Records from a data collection
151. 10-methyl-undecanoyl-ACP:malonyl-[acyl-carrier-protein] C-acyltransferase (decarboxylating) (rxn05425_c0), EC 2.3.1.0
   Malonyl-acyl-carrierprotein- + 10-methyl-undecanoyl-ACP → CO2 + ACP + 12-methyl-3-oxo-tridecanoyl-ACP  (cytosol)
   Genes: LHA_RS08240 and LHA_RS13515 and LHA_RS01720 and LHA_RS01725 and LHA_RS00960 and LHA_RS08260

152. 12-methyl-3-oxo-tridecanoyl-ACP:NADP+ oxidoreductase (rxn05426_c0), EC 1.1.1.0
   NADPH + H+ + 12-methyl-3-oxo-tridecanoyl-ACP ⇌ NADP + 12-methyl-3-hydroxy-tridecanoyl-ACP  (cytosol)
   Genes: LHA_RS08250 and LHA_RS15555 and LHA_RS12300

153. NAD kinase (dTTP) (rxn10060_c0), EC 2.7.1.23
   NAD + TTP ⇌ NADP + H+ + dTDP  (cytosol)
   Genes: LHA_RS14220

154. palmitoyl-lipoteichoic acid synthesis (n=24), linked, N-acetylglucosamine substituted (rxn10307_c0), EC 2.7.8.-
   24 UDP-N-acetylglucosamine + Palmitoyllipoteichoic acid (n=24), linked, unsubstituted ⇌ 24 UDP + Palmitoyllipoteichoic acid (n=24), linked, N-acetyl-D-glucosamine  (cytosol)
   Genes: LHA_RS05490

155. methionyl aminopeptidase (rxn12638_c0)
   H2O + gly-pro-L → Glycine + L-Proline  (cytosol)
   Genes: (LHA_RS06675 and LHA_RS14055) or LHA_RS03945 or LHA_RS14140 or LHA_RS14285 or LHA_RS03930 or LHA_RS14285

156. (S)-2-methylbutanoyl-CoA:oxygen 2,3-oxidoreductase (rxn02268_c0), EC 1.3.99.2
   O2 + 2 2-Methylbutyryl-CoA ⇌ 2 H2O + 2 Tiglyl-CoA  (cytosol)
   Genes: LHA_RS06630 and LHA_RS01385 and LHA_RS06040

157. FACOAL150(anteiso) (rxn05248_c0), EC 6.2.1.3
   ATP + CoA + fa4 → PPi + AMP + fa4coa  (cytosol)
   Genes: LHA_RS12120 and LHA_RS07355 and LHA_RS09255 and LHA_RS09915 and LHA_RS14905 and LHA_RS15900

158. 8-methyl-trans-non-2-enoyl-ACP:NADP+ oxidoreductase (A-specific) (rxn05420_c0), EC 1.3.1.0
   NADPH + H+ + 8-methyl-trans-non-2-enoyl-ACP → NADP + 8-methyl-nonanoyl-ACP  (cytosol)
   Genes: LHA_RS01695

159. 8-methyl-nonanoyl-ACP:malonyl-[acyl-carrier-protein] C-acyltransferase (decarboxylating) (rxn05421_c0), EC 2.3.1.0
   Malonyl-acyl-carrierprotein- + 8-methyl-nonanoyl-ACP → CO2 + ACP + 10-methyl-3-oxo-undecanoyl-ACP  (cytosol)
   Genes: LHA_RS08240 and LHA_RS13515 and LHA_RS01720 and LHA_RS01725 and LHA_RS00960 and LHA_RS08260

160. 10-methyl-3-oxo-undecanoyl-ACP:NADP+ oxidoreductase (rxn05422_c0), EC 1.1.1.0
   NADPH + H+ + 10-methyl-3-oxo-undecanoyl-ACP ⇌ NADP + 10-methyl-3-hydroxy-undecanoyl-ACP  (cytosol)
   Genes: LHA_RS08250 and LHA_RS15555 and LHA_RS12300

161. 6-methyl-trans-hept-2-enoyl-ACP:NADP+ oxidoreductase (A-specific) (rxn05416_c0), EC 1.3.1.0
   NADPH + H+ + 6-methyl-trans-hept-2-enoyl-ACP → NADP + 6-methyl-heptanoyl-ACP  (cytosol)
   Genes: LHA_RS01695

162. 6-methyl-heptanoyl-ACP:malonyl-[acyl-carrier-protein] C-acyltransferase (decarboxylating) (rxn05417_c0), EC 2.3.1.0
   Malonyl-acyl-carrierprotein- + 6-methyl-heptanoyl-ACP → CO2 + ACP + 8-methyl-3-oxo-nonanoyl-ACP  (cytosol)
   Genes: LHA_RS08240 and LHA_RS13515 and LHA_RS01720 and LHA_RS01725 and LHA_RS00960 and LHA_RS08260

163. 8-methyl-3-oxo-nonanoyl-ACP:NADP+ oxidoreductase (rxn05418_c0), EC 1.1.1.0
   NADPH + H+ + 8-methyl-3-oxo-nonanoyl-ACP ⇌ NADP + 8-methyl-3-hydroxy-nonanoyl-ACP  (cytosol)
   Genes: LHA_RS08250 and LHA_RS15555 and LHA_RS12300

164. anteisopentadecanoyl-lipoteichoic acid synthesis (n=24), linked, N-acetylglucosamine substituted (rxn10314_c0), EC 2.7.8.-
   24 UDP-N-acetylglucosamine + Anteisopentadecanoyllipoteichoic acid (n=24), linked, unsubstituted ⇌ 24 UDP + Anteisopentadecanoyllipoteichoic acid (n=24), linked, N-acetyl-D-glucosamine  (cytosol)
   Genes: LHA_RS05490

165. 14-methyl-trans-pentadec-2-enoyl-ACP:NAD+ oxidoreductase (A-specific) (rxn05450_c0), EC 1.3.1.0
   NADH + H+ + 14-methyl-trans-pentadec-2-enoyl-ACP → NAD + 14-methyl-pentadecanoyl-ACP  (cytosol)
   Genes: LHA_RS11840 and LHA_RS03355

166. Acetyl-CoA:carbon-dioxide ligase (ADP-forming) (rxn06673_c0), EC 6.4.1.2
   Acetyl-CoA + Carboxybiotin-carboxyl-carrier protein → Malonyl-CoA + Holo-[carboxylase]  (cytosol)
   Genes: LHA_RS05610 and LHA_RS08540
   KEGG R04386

...

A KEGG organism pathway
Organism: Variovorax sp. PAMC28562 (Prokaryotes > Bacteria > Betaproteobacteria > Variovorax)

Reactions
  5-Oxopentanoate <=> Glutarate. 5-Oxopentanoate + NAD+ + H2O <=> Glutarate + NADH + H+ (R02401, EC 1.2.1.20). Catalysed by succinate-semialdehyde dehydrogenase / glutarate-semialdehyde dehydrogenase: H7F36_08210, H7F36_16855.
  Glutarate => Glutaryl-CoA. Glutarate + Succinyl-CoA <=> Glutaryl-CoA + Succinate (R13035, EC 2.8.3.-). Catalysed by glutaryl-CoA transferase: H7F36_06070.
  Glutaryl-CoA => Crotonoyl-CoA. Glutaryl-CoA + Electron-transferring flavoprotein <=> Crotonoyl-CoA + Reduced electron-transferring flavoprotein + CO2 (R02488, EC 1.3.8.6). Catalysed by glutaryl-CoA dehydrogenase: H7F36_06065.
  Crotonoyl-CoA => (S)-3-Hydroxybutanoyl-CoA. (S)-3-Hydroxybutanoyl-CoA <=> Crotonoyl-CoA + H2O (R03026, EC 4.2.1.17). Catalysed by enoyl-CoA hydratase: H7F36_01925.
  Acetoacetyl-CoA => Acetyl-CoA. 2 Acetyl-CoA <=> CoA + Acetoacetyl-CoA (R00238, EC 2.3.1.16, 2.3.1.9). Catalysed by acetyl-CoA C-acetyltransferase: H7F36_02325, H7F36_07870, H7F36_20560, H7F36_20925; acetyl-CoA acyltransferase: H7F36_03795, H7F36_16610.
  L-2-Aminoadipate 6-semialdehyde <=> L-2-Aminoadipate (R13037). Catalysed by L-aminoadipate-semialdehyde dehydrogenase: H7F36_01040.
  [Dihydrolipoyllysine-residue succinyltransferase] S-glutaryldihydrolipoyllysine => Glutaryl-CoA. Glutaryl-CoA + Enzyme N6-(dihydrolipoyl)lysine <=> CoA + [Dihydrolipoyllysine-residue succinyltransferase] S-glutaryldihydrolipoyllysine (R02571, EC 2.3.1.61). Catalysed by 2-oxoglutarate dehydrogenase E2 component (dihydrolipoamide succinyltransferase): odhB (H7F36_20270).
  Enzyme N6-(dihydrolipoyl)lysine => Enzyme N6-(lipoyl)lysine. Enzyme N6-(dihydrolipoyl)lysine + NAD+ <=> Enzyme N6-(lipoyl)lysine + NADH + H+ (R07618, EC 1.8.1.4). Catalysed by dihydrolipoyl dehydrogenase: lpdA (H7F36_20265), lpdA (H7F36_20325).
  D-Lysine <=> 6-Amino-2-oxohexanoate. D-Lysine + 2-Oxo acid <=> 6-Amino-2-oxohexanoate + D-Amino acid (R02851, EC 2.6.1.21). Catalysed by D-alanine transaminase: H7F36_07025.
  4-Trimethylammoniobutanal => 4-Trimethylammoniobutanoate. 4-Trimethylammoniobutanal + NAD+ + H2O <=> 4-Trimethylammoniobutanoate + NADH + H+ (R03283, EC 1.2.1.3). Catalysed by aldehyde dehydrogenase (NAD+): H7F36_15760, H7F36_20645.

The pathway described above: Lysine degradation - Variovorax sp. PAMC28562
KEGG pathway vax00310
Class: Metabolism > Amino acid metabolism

* * *

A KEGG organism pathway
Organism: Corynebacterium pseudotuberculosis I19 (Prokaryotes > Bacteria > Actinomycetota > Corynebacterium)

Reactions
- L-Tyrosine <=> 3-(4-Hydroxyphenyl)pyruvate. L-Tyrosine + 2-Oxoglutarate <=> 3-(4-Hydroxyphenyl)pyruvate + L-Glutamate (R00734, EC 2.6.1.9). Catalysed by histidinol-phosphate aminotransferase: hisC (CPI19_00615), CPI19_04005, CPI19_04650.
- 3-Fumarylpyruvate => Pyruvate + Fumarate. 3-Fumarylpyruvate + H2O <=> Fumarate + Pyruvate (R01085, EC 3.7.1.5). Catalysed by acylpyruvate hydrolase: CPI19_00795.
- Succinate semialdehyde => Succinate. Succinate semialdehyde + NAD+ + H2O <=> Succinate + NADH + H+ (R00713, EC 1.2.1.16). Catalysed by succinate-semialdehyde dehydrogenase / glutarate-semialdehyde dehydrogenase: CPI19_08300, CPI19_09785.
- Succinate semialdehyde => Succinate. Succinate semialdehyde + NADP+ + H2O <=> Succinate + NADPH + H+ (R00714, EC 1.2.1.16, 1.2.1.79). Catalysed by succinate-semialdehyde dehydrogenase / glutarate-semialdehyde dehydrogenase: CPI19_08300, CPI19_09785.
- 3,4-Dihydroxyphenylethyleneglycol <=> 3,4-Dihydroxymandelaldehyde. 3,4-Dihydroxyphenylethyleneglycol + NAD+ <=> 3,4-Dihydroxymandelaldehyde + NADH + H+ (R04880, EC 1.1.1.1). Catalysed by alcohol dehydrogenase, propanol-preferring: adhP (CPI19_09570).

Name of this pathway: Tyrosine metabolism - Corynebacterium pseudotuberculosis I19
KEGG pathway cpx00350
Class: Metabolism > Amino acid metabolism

→ ACTIVITY
Gather each line in the data that holds the string "synthesis".

→ RESULT OF THE TASK
154. palmitoyl-lipoteichoic acid synthesis (n=24), linked, N-acetylglucosamine substituted (rxn10307_c0), EC 2.7.8.-
164. anteisopentadecanoyl-lipoteichoic acid synthesis (n=24), linked, N-acetylglucosamine substituted (rxn10314_c0), EC 2.7.8.-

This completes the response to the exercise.